What is expected
Pick out each line below containing "Bacillus".

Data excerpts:
· · ·

A KEGG organism pathway
Organism: Bacillus subtilis subsp. natto BEST195 (Prokaryotes > Bacteria > Bacilli > Bacillus)

Reaction sequence 1
(1) D-Glucose 1-phosphate => dTDP-glucose. dTTP + D-Glucose 1-phosphate <=> Diphosphate + dTDP-glucose (R02328, EC 2.7.7.24). Catalysed by glucose-1-phosphate thymidylyltransferase: spsI (BSNT_10444).
(2) dTDP-glucose => dTDP-4-oxo-6-deoxy-D-glucose. dTDP-glucose <=> dTDP-4-oxo-6-deoxy-D-glucose + H2O (R06513, EC 4.2.1.46). Catalysed by dTDP-glucose 4,6-dehydratase: spsJ (BSNT_10443).
(3) dTDP-4-oxo-6-deoxy-D-glucose <=> dTDP-4-dehydro-beta-L-rhamnose (R06514, EC 5.1.3.13). Catalysed by dTDP-4-dehydrorhamnose 3,5-epimerase: spsL (BSNT_10441).
(4) dTDP-4-dehydro-beta-L-rhamnose => dTDP-L-rhamnose. dTDP-L-rhamnose + NADP+ <=> dTDP-4-dehydro-beta-L-rhamnose + NADPH + H+ (R02777, EC 1.1.1.133). Catalysed by dTDP-4-dehydrorhamnose reductase: spsK (BSNT_10442).

Further reactions
* D-Glucose 1-phosphate <=> D-Glucose 6-phosphate (R08639, EC 5.4.2.2). Catalysed by phosphoglucomutase: yhxB (BSNT_07363).
* 1D-myo-Inositol 3-phosphate => myo-Inositol. 1D-myo-Inositol 3-phosphate + H2O <=> myo-Inositol + Orthophosphate (R01187, EC 3.1.3.25). Catalysed by myo-inositol-1(or 4)-monophosphatase: yktC (BSNT_07969).
* myo-Inositol => 2,4,6/3,5-Pentahydroxycyclohexanone. myo-Inositol + NAD+ <=> 2,4,6/3,5-Pentahydroxycyclohexanone + NADH + H+ (R01183, EC 1.1.1.18). Catalysed by myo-inositol 2-dehydrogenase / D-chiro-inositol 1-dehydrogenase: yrbE (BSNT_09178), idh (BSNT_10657).
* D-Glucose => D-Glucose 6-phosphate. ATP + D-Glucose <=> ADP + D-Glucose 6-phosphate (R00299, EC 2.7.1.2). Catalysed by glucokinase: glcK (BSNT_08927).

This pathway is Streptomycin biosynthesis - Bacillus subtilis subsp. natto BEST195.
KEGG pathway bso00521
Class: Metabolism > Biosynthesis of other secondary metabolites

Modules complete in this genome
* dTDP-L-Rha biosynthesis, Glc-1P => dTDP-L-Rha (M00793)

· · ·

Answer for this exercise
Organism: Bacillus subtilis subsp. natto BEST195 (Prokaryotes > Bacteria > Bacilli > Bacillus)
This pathway is Streptomycin biosynthesis - Bacillus subtilis subsp. natto BEST195.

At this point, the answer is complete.